OXFORD, United Kingdom — Willy Foote, the CEO of Root Capital, said that even with an investment strategy that explicitly focuses on women workers, the Root team found that female workers continued to face barriers to access.
Foote’s firm targets “highly gender-inclusive” agricultural businesses, which “enable women farmers, who have very unequal access to productive resources and assets, deliberately creating jobs and opportunities for women within the business and local communities,” he said.
But despite these investments, some disadvantages persisted, surveys revealed. For example, that female employees at a macadamia nut processing facility in Kenya were losing out on wages and hours due to childcare. Employers similarly expressed frustration at the high turnover of pregnant workers and new mothers.
Speaking at the Skoll World Forum in Oxford on Thursday, Foote said “With funding from the IKEA foundation and the [Wagner Foundation] we have piloted gender equity grants up to $20,000 to particularly high-performing gender-inclusive businesses where they can take the grant funding as opposed to debt financing or training and do things like, in the case of Kenya in Meru, build childcare facilities next to the processing plant for working moms,” Foote told Skoll delegates at a session called “Women and Girls: Catalyzing Change in the Climate Crisis.”
The grants act as both an award and an incentive to boost gender-inclusiveness in businesses already thriving on Root capital. Currently piloting in Kenya and Peru, the grants have so far been used to construct safe crop storage facilities closer to women’s homes, for training women in crop diversification, making mud bricks, financial management, as well as creating savings groups.
The grant to the macadamia facility, the Village Nut Company, went toward construction of daycare centers, but not much else. Foote said the daycares are already self-sustaining and managed by the Village Nut Company.
“This is a relatively new project for us founded by the IKEA Foundation and the Wagner Family Foundation, based in Boston, and it’s not a huge amount of capital, but I think the highlight is that we believe deeply in pathological collaboration with unlikely partners,” Foote said.

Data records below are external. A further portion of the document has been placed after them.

MITD1, MKNK1, MKNK2, MKRN2, MKS1, MLKL, MLXIP, MMAA, MNAT1, MORC3, MORN2, MOS, MOSPD2, MPC1, MPDU1, MPLKIP, MPP1, MPP2, MPZL3, MRNIP, MRPL16, MRPL20, MRPL21, MRPL22, MRPL3,
MRPL30, MRPL33, MRPL36, MRPL38, MRPL39, MRPL42, MRPL44, MRPL46, MRPL48, MRPL53, MRPL57, MRPS10, MRPS11, MRPS14, MRPS15, MRPS18A, MRPS2, MRPS21, MRPS24, MRPS26, MRPS27, MRPS30, MRPS31, MRPS33, MRPS34,
MRPS35, MRPS5, MRS2, MS4A3, MSH2, MST1P2, MTCH2, MTERF1, MTERF2, MTERF4, MTF1, MTF2, MTFR2, MTG2, MTHFD2, MTHFD2L, MTIF2, MTMR9, MTOR, MTR, MTRES1, MTREX, MTRF1L, MTX3, MVB12A,
MXI1, MYBL2, MYLK4, MYO19, MYO5A, MZT2B, NAA15, NAA80, NABP2, NAE1, NAGK, NANS, NAP1L5, NAPA, NAPG, NAXD, NCAPG, NCBP2, NCDN, NCOA3, NCOA4, NCOA6, NDC1, NDFIP2, NDUFA1,
NDUFA12, NDUFA2, NDUFA5, NDUFAB1, NDUFAF1, NDUFAF6, NDUFAF7, NDUFB3, NDUFB7, NDUFS3, NDUFS4, NDUFS5, NECAP2, NEDD1, NEK1, NEK2, NEK3, NET1, NFE2, NFE2L2, NFU1, NGLY1, NIBAN1, NIM1K, NIPAL1,
NIPSNAP3A, NKAP, NKAPP1, NKTR, NLE1, NME1, NME1-NME2, NME9, NMI, NMNAT1, NMT1, NOAZFP, NOC4L, NOD2, NOL11, NOL12, NOL7, NOL8, NOL9, NOM1, NOP10, NOSIP, NOX5, NPC1, NPRL3,
NR0B2, NR1H2, NR2C1, NRAS, NRBF2, NRROS, NRSN2, NSA2, NSL1, NSMCE2, NSUN5, NT5C, NTAN1, NUDC, NUDCD3, NUDT22, NUDT3, NUDT6, NUDT9, NUF2, NUP107, NUP133, NUP153, NUP35, NUP42,
NUP43, NUP54, NUP85, NUP98, NVL, NXF1, NXPE3, NXPH1, OAZ1, OBI1, OCIAD1, OGDHL, OGFOD1, OGFOD2, OIP5, OLA1, OMP, OPA1, OPHN1, OPRM1, OR10AD1, OR11L1, OR13G1, OR2AK2, OR2L13,
OR2T4, OR2V2, OR4K2, OR52B6, OR6K2, OR9A2, ORC1, ORC5, OSBPL8, OSTC, OTUD3, OTUD6B, OTUD7B, OTULIN, OXR1, OXSM, OXSR1, P2RY1, P4HA1, PACRGL, PADI4, PAGE1, PAIP2, PARK7, PARL,
PARP16, PARPBP, PASK, PAXBP1, PAXBP1-AS1, PBK, PBX3, PCBD2, PCBP2, PCCA, PCDH15, PCDHA13, PCDHA3, PCDHB3, PCID2, PCIF1, PCLAF, PCNA-AS1, PCYT1A, PDAP1, PDCD10, PDCD2, PDCD7, PDCL, PDE12,
PDE6A, PDE8A, PDF, PDP2, PDS5A, PDSS2, PEAK3, PECAM1, PER3, PEX1, PEX13, PEX14, PEX19, PEX2, PEX26, PEX3, PEX39, PEX6, PFDN4, PGAP2, PGAP3, PGBD2, PGBD4, PGGT1B, PGK1,
PGK2, PGPEP1, PHACTR4, PHAX, PHF20, PIERCE2, PIF1, PIGC, PIGF, PIGG, PIGH, PIGL, PIGP, PIGT, PIGV, PIGW, PIGY, PIH1D2, PIK3IP1, PILRB, PIP4P1, PIP4P2, PIP5K1A, PITHD1, PITPNC1,
PJVK, PKD1L2, PKD2L2, PKDREJ, PKIG, PKP4, PLA2G4A, PLAGL1, PLCB3, PLEK2, PLEKHA8P1, PLEKHM3, PLPBP, PLPP5, PLPP6, PLS1, PM20D1, PMPCB, PMS2, PMVK, PNKP, PNMA1, PNPLA4, PNPO, POC1B,
POC1B-GALNT4, POC5, POFUT3, POGK, POGZ, POLE2, POLE3, POLG2, POLR1H, POLR2G, POLR2J2, POLR2J3, POLR2K, POLR3B, POLR3E, POLR3G, POLR3K, POM121C, POP1, POT1, PPA1, PPA2, PPCS, PPIE, PPIG,
PPIH, PPIL1, PPIL4, PPM1G, PPM1H, PPOX, PPP1R14D, PPP1R16B, PPP2CA, PPP2CB, PPP2R3C, PPP3CC, PPP6C, PPT1, PPWD1, PQBP1, PRDM9, PRDX2, PRDX6, PRECSIT, PREP, PRICKLE1, PRIM1, PRKAR1B, PRKCSH,
PRKX, PRMT2, PRMT7, PROKR1, PRORP, PRORSD1P, PRP4K, PRPF18, PRPF3, PRPF38A, PRPF38B, PRPF4, PRPF40A, PRPF6, PRR11, PRR23C, PRRC2C, PRSS37, PSAT1, PSMA4, PSMA5, PSMA8, PSMB2, PSMB7, PSMC1,
PSMC5, PSMD12, PSMD14, PSMD5, PSMD9, PSMG4, PSTK, PTCD1, PTCD2, PTGR1, PTPN13, PTPN23, PTPRM, PTS, PUM1, PXMP4, PXT1, PYROXD2, QPRT, QTMAN, R3HCC1, RAB10, RAB11A, RAB14, RAB18,
RAB21, RAB30, RAB33B, RAB37, RAB39B, RAB3GAP2, RAB5IF, RABGGTB, RAC2, RAD50, RAD51C, RAD54B, RAD9B, RAET1G, RAF1, RALGPS1, RALY, RAMAC, RANBP1, RANBP10, RANBP17, RANBP3, RAP2B, RAPGEF6, RARS1,
RASAL2, RBAK, RBAK-RBAKDN, RBBP4, RBBP5, RBCK1, RBIS, RBM12, RBM12B, RBM14, RBM14-RBM4, RBM15, RBM17, RBM28, RBM34, RBM39, RBM4, RBM43, RBM45, RBM48, RBMX, RBSN, RC3H2, RCCD1, RCHY1,
RCN2, REDIC1, REEP4, RETREG3, RETSAT, REX1BD, REXO4, RFC1, RFC2, RFC3, RFC4, RFESD, RFK, RGCC, RGL1, RGS16, RGS2, RGS5, RHBDD1, RHBDD2, RIDA, RIF1, RILPL2, RINT1, RIOK1,
RLF, RMC1, RMDN1, RMDN3, RMND1, RMP64, RNASEL, RNF113A, RNF138, RNF141, RNF144A, RNF145, RNF149, RNF168, RNF182, RNF216P1, RNF43, RNF6, RNF7, RNFT1, RNPS1, RNU11, RNU4ATAC, ROCK1P1, ROPN1L,
RP9P, RPA2, RPAP1, RPF1, RPF2, RPH3A, RPL10L, RPL11, RPL15, RPL18, RPL22L1, RPL23A, RPL27, RPL27A, RPL29, RPL36, RPL36A, RPL36A-HNRNPH2, RPL37, RPL38, RPL39L, RPL5, RPL6, RPL7A, RPL7L1,
RPL9, RPP14, RPP25, RPP40, RPS15, RPS15A, RPS19, RPS2, RPS20, RPS24, RPS3A, RPSA, RPSA2, RPTOR, RPUSD2, RRM1, RRM2B, RRS1, RSAD1, RSBN1, RSF1, RSL24D1, RTEL1, RTEL1-TNFRSF6B, RTF1,
RTTN, RUBCN, RUFY2, RUSF1, RWDD1, S100PBP, S100Z, SACK1D, SAE1, SAMHD1, SAMTOR, SANBR, SAR1B, SAXO6, SBNO2, SCAF8, SCAI, SCAMP1, SCAMP3, SCAMP5, SCARB2, SCARNA2, SCG3, SCGN, SCLT1,
SCNM1, SCYL2, SDCBP, SDHAF1, SDHAP3, SDHD, SEC13, SEC14L1, SEC22B, SEC23IP, SEC24B, SEC62, SECISBP2L, SELENOH, SELENOI, SELENOK, SELENOT, SEM1, SEMA6C, SEPSECS, SEPTIN6, SEPTIN7P9, SERINC5, SERPINB1, SERPINH1,
SERPINI1, SERTAD1, SESN2, SETD1A, SETD7, SF3A3, SF3B5, SF3B6, SFPQ, SFSWAP, SFT2D1, SFT2D3, SFTPD, SGSM1, SH2B1, SH2D1B, SH3GL3, SHFL, SHPRH, SIDT2, SIKE1, SIRT1, SIRT5, SIRT6, SIX5,
SKA2, SKIC3, SKIC8, SKIDA1, SKINT1L, SLAMF6, SLC12A2-DT, SLC12A9, SLC19A2, SLC22A11, SLC23A1, SLC25A12, SLC25A13, SLC25A16, SLC25A19, SLC25A24, SLC25A27, SLC25A31, SLC25A32, SLC25A40, SLC25A45, SLC25A46, SLC25A5, SLC30A4, SLC30A5,
Organism: Canis lupus familiaris
Source: Gene Ontology annotations
Aspect: biological process
Evidence codes: IEA electronic annotation

Genes annotated directly (1):
- POLR1A (RNA polymerase I subunit A): involved in, IEA

GO term: negative regulation of protein localization to nucleolus
Any process that stops, prevents or reduces the frequency, rate or extent of protein localization to nucleolus.
Identifier: GO:1904750
Synonyms: down regulation of protein localisation in nucleolus; down regulation of protein localisation to nucleolus; down regulation of protein localization in nucleolus; down regulation of protein localization to nucleolus; down-regulation of protein localisation in nucleolus; down-regulation of protein localisation to nucleolus
Parent terms: is a negative regulation of protein localization to nucleus; is a regulation of protein localization to nucleolus
Regulates: negatively regulates protein localization to nucleolus
Organism: Mus musculus
Source: MSigDB 2026.2.Mm, GO biological process

Members (9):
Akap8l, Thoc5, Thoc2, Iws1, Setd2, Alkbh5, Wnk1, Nsun2, Hhex

Gene set: GOBP_REGULATION_OF_MRNA_EXPORT_FROM_NUCLEUS
regulation of mRNA export from nucleus
Exact source: GO:0010793
advanced glycation end-product receptor activity
Homo sapiens, Gene Ontology annotations

Combining with advanced glycation end-products and transmitting the signal to initiate a change in cell activity. Advanced glycation end-products (AGEs) form from a series of chemical reactions after an initial glycation event (a non-enzymatic reaction between reducing sugars and free amino groups of proteins).

Identifier: GO:0050785
Synonyms: AGE receptor activity; RAGE activity
Parent terms: is a signaling receptor activity
Aspect: molecular function
Evidence codes: NAS non-traceable author statement

Genes annotated directly (1):
- AGER (advanced glycosylation end-product specific receptor): enables, NAS (regulates non-canonical NF-kappaB signal transduction) PMID:15457210
# cerebral creatine deficiency syndrome 1

Organism: Homo sapiens
Source: Alliance of Genome Resources disease annotations
Evidence codes: IAGP association of genotype and phenotype; IEA electronic annotation

A cerebral creatine deficiency syndrome that is characterized by mental retardation, severe speech delay, behavioral abnormalities and seizures, has material basis in mutation in the SLC6A8 gene on chromosome Xq28.

Associated genes (1):
- SLC6A8 (solute carrier family 6 member 8): implicated via orthology, IEA based on Slc6a8 (Mmu) | implicated, IAGP

Identifier: DOID:0050800
Synonyms: CCDS1; creatine deficiency syndrome 1; creatine deficiency, X-linked; creatine transporter defect; creatine transporter deficiency; SLC6A8-related creatine transporter deficiency
Parent terms: is a cerebral creatine deficiency syndrome; is a Metabolic Brain Diseases, Inborn; is a X-Linked Intellectual Developmental Disorders
# failure of palatal shelf elevation

Organism: Mus musculus
Source: Mouse Genome Informatics, Mammalian Phenotype annotations of single-gene genotypes

the palatal shelves fail to move from a vertical position in the orofacial cavity to a horizontal apposition above the developing tongue

Genes whose perturbation gives this phenotype (34):
- Arhgap29 (Rho GTPase activating protein 29): Arhgap29<tm1Murr>/Arhgap29<+> PMID:28817352
- Br (brachyrrhine): Br/Br PMID:9482226
- Ccn2 (cellular communication network factor 2): Ccn2<tm1Kml>/Ccn2<tm1Kml> PMID:12736220
- Dhrs3 (dehydrogenase/reductase 3): Dhrs3<tm1Lex>/Dhrs3<tm1Lex> PMID:24005908
- Ednrb (endothelin receptor type B): Ednrb<s-36Pub>/Ednrb<s-36Pub> PMID:17693063
- Fgf18 (fibroblast growth factor 18): Fgf18<tm1Dor>/Fgf18<tm1Dor> PMID:11937493
- Fgfr1 (fibroblast growth factor receptor 1): Fgfr1<tm2Jrt>/Fgfr1<tm2Jrt> PMID:12514106
- Flna (filamin, alpha): Flna<Dilp2>/Y PMID:16825286
- Foxf2 (forkhead box F2): Foxf2<tm1Miu>/Foxf2<tm1Miu> PMID:12812790
- Gad1 (glutamate decarboxylase 1): Gad1<tm1.1Bgc>/Gad1<tm1.1Bgc> PMID:20333300
- Golgb1 (golgin B1): Golgb1<em33Lanyu>/Golgb1<m1Lanyu> PMID:27226319; Golgb1<m1Lanyu>/Golgb1<m1Lanyu> PMID:27226319; Golgb1<em8Lanyu>/Golgb1<em8Lanyu> PMID:27226319; 2 more
- Gsk3b (glycogen synthase kinase 3 beta): Gsk3b<tm1.2Ypc>/Gsk3b<tm1.2Ypc> PMID:20981831
- Hoxa2 (homeobox A2): Hoxa2<tm1Grid>/Hoxa2<tm1Grid> PMID:19653318
- Irf6 (interferon regulatory factor 6): Irf6<clft1>/Irf6<clft1> PMID:20196077; Irf6<Gt(OST398253)Lex>/Irf6<Gt(OST398253)Lex> PMID:20196077; Irf6<tm1Mjd>/Irf6<tm1Mjd> PMID:20196077
- Jag2 (jagged 2): Jag2<tm1Grid>/Jag2<tm1Grid> PMID:9531541
- Loxl3 (lysyl oxidase-like 3): Loxl3<tm1.1Jgao>/Loxl3<tm1.1Jgao> PMID:26307084
- Memo1 (mediator of cell motility 1): Memo1<m1Will>/Memo1<m1Will> PMID:26746790
- Mnt (max binding protein): Mnt<tm1.1Awb>/Mnt<tm1.1Awb> PMID:15028671
- Myh10 (myosin, heavy polypeptide 10, non-muscle): Myh10<tm3.1Rsad>/Myh10<tm3.1Rsad> PMID:24825879
- Pdgfc (platelet-derived growth factor, C polypeptide): Pdgfc<tm1Nagy>/Pdgfc<tm1Nagy> PMID:15361870
- Pitx1 (paired-like homeodomain transcription factor 1): Pitx1<tm1Jdr>/Pitx1<tm1Jdr> PMID:10101115
- Prickle1 (prickle planar cell polarity protein 1): Prickle1<m2Ingm>/Prickle1<m2Ingm> PMID:24689077
- Rfng (RFNG O-fucosylpeptide 3-beta-N-acetylglucosaminyltransferase): Rfng<tm2Tfv>/Rfng<tm2Tfv> PMID:10391239
- Ripk4 (receptor-interacting serine-threonine kinase 4): Ripk4<tm1Pmh>/Ripk4<tm1Pmh> PMID:25430793
- Ror2 (receptor tyrosine kinase-like orphan receptor 2): Ror2<tm1Ymi>/Ror2<tm1Ymi> PMID:14745966
- sho (shorthead): sho/sho PMID:13893329
- Slc32a1 (solute carrier family 32 (GABA vesicular transporter), member 1): Slc32a1<tm1.1Bgc>/Slc32a1<tm1.1Bgc> PMID:20333300
- Sox2 (SRY (sex determining region Y)-box 2): Sox2<tm1Lpev>/Sox2<tm4Lpev> PMID:23638914
- Sox5 (SRY (sex determining region Y)-box 5): Sox5<tm1Vlf>/Sox5<tm1Vlf> PMID:11702786
- Tbx10 (T-box 10): Tbx10<Dc>/Tbx10<Dc> PMID:15118109
- Tcof1 (treacle ribosome biogenesis factor 1): Tcof1<tm1Mjd>/Tcof1<+> PMID:10888597
- Tgfb2 (transforming growth factor, beta 2): Tgfb2<tm1Doe>/Tgfb2<tm1Doe> PMID:9217007
- Tgfbr3 (transforming growth factor, beta receptor III): Tgfbr3<tm1.1Jba>/Tgfbr3<tm1.1Jba> PMID:25382630
- Zfhx4 (zinc finger homeodomain 4): Zfhx4<tm1.1Rnis>/Zfhx4<tm1.1Rnis> PMID:34732852

Identifier: MP:0009886
Parent terms: is a abnormal palatal shelf elevation
GAD Gene-Disease Associations
Organism: Homo sapiens
Source: Harmonizome
Gene-disease associations curated from genetic association studies

## lp(a) levels
disease cluster belonging to disease group metabolic (Genetic Association Database)
Genes: LPA

## mevalonate kinase deficiency
OMIM mapping confirmed by DO. [SN]. (Human Disease Ontology, DOID_0050452)
Genes: MVK

## dyslipidemias; metabolic syndrome x; obesity; renal hypertension
disease cluster belonging to disease group metabolic (Genetic Association Database)
Genes: ACE, AGT, AGTR1

## alzheimer disease; alzheimer's disease; myocardial ischemia
disease cluster belonging to disease group neurological (Genetic Association Database)
Genes: APOE

## alzheimer's disease; delusional disorder; aggressive behavior
disease cluster belonging to disease group neurological (Genetic Association Database)
Genes: SLC6A4

## arthritis, rheumatoid; giant cell arteritis; polymyalgia rheumatica; rheumatoid arthritis; temporal arteritis
disease cluster belonging to disease group immune (Genetic Association Database)
Genes: IL12B

## enhanced vascular responsiveness to phenylephrine
disease cluster belonging to disease group other (Genetic Association Database)
Genes: NOS3

## ldl particle size and triglyceride
disease cluster belonging to disease group metabolic (Genetic Association Database)
Genes: APOA5

## colorectal neoplasms, hereditary nonpolyposis; hereditary nonpolyposis colorectal neoplasms; neoplasms
disease cluster belonging to disease group cancer (Genetic Association Database)
Genes: MLH1

## mouth neoplasms; respiratory tract neoplasms
disease cluster belonging to disease group cancer (Genetic Association Database)
Genes: CYP2E1

## h. pylori infection; stomach cancer; peptic ulcer
disease cluster belonging to disease group cancer (Genetic Association Database)
Genes: FUT3

## coronary artery disease; coronary stenosis; myocardial infarction
disease cluster belonging to disease group cardiovascular (Genetic Association Database)
Genes: CETP

## respiratory syncytial virus infections; respiratory tract infections
disease cluster belonging to disease group infection (Genetic Association Database)
Genes: PTGIS

## lipid metabolism disorders; metabolic syndrome
disease cluster belonging to disease group metabolic (Genetic Association Database)
Genes: APOC3, FABP2

## diabetes mellitus, type 2; hypertension
disease cluster belonging to disease group metabolic (Genetic Association Database)
Genes: ACE, ADD1, AGT, CYP11B2, PON1, REN

## anxiety disorder; alcoholism; depression; narcolepsy
disease cluster belonging to disease group psych (Genetic Association Database)
Genes: HTR1B

## pseudoexfoliative glaucoma
disease cluster belonging to disease group vision (Genetic Association Database)
Genes: TNF

## cell transformation, neoplastic; gastrointestinal neoplasms
disease cluster belonging to disease group cancer (Genetic Association Database)
Genes: BRCA2

## drug hypersensitivity; precursor t-cell lymphoblastic leukemia-lymphoma
disease cluster belonging to disease group cancer (Genetic Association Database)
Genes: GRIA1

## germinoma; testicular neoplasms
disease cluster belonging to disease group cancer (Genetic Association Database)
Genes: GSTM1, GSTP1, GSTT1

## central nervous system neoplasms
Genes: MTHFR, MTR, RFC1, TYMS

## cardiomyopathy, hypertrophic, familial; hypertrophy, left ventricular; ventricular dysfunction, left
disease cluster belonging to disease group cardiovascular (Genetic Association Database)
Genes: MYBPC3

## abortion, habitual; embryo loss; infertility, female
disease cluster belonging to disease group reproduction (Genetic Association Database)
Genes: ITGB3

## liver disease; wilson disease
disease cluster belonging to disease group metabolic (Genetic Association Database)
Genes: ATP7B

## response inhibition
disease cluster belonging to disease group psych (Genetic Association Database)
Genes: BDNF

## lung neoplasms; neoplasm of lung ; pulmonary fibrosis
disease cluster belonging to disease group cancer (Genetic Association Database)
Genes: TNF

## exfoliation syndrome; glaucoma
disease cluster belonging to disease group vision (Genetic Association Database)
Genes: GSTM1, GSTT1, LOXL1, TNF

## lupus erythematosus, discoid
Genes: HLA-DRB1

## cardiac death
disease cluster belonging to disease group cardiovascular (Genetic Association Database)
Genes: NOS3, SCN5A

## crohn disease; crohn's disease; rheumatoid spondylitis; spondylitis, ankylosing
disease cluster belonging to disease group immune (Genetic Association Database)
Genes: NOD2
# regulation of developmental process (GO:0050793)

Organism: Mus musculus
Source: miEAA, GO Annotations indirect mature

microRNAs (12):
mmu-miR-5127, mmu-miR-539-5p, mmu-miR-1264-3p, mmu-miR-665-3p, mmu-miR-129-5p, mmu-miR-340-5p, mmu-miR-190a-5p, mmu-miR-223-3p, mmu-miR-150-5p, mmu-miR-128-3p, mmu-miR-425-5p, mmu-miR-136-5p
Organism: Homo sapiens
Source: ChEA3 tissue library, urinary
Content: genes co-expressed with the factor in samples of this tissue

Co-expressed genes (300):
AURKA, TPX2, KIF2C, CDCA8, MELK, CDKN3, RACGAP1, MTFR2, UBE2C, KIF4A, KNSTRN, SACK1D, CCNB1, SKA3, PSRC1, HJURP, PLK1, CCNA2, CDCA5, CCNB2, CEP55, SHCBP1, POC1A, KIF20A, NUF2,
DDIAS, GTSE1, CDCA3, UBE2T, RAD51, KPNA2, ARHGAP11A, ZWINT, RUMY1, CENPO, KIFC1, PSMB2, DBF4, RUMY4, HROB, DSCC1, CDCA2, BYSL, LRR1, CDC20, RUMY2, CDK1, PIMREG, CDC25C, DSN1,
C9orf40, BORA, ORC1, HMMR, NCAPG, MYBL2, TACC3, PBK, BIRC5, NCAPG2, TRAF2, RAET1K, PTTG1, ASF1B, TK1, OIP5, KIF18A, POP1, RRM2, LRRC59, ANLN, DDX39A, PLK4, NUSAP1, JPT1,
AC004381.6, DCLRE1B, CIP2A, DPH2, AURKB, PRR11, TRIP13, ERCC6L, DTL, BUB1, NCAPH, FEN1, TUBA1B, RANGAP1, NEIL3, KIF23, CKS1B, SAPCD2, STIL, MAD2L1, TRAIP, NDC80, RUMY3, FOXM1, CCNF,
DEPDC1, TCF19, MRTO4, PKMYT1, ZWILCH, CCT6A, CCDC137, IRAK1, LMNB2, RCC1, KIF11, CDC45, CKAP2, FANCG, RFC4, PPM1G, CSE1L, STIP1, ZNF367, JPT2, LMNB1, RAD54L, EIF3B, ABCF2, CCT5,
CDCA4, CKAP2L, MCM4, DOLPP1, NCAPD2, INCENP, TROAP, TUBB4B, NOLC1, IMPDH1, USP39, POLE3, E2F7, MASTL, RRS1, PSMD3, ATAD3A, RFC2, BUB1B, GPRIN1, RRM1, AIMP2, TTK, ADISSP, NOP2,
MRM2, FARSB, UBE2S, HASPIN, TUBA1C, PCNA, NUP93, SMPD4, NDC1, MRGBP, SLBP, PRPF4, NSUN5, XRCC6, TAF5, PRC1, PSMC3IP, PSMD1, MCM5, EIF5A, BCL2L12, TWNK, MCM6, CDC6, SF3A3,
SAE1, TEDC2, SPDL1, RNASEH2A, PLAAT1, RAD51AP1, RRP9, RUVBL2, CENPI, H2AZ1, PPIA, TCOF1, DTYMK, CKS2, RINT1, CCT3, PPIH, POP7, ECT2, METTL13, BOP1, GINS1, WDR5, THOP1, TSR1,
KIF14, BUB3, TIMM8A, CDKN2C, TUBG1, PAICS, ALYREF, CPOX, ARPC1A, SIGMAR1, C4orf46, MAP6D1, SKA2, NOC2L, E2F1, EFTUD2, CTPS1, PHF5A, ENTR1, GLE1, ARMC6, CHAF1A, CENPQ, POLA2, EME1,
PPIL1, ACTL6A, DKC1, PPAN, RAN, KIF22, NUDT5, PSMC2, UHRF1, AATF, NUP62, TTC4, VARS1, RHOQP1, SAAL1, DNMT1, MRPL37, RFC5, DNAJC9, TIMELESS, KARS1, EIF4G1, HNRNPCP1, PRIM1, RPP40,
MCM7, SMC2, CEP85, CTU2, RAE1, CCT8, PAQR4, PA2G4, TFDP1, GINS2, PPP2R5D, NSUN2, CNOT9, ZNF887P, PES1, GAPDH, NUP188, SSRP1, CAD, MCM10, CCT4, COLGALT1, C18orf54, ILF2, PIGW,
THOC3, WDR46, ORC5, GTPBP4, ATP5MC1P4, CLP1, LIN9, SMC4, SNRPC, VKORC1L1, HAT1, DLGAP5, TARS1, LRRC42, CDCA7, SPAG5, EIF3I, OTX1, MCMBP, KCTD5, SNRPA, PSMD2, GMNN, NSDHL, DDX31

Transcription factor: CENPA (centromere protein A)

“You need to create a lot of partnerships to drive into the different flavors of capital, from grant funding to impact investing dollars, to meet the whole need, especially as you get into these issues around childcare, and the daycare facilities around processing plants, for example,” he said.
Foote added that Root Capital managed to assemble its donors based on the firm’s inclination to seek out “unusual partners,” but said the model — using small grants to boost impact in a certain sector or area — could be facilitated by a number of players.
“That could be Agra, could be Alliance for a Green Revolution Africa, East African Enterprise Challenge Fund, but you have to be able to be aware of what the needs are and then put the mosaic together,” Foote told Devex.
Editor's note: Devex traveled to the Skoll World Forum with the support of the Skoll Foundation. Devex retains full editorial independence and responsibility for this content.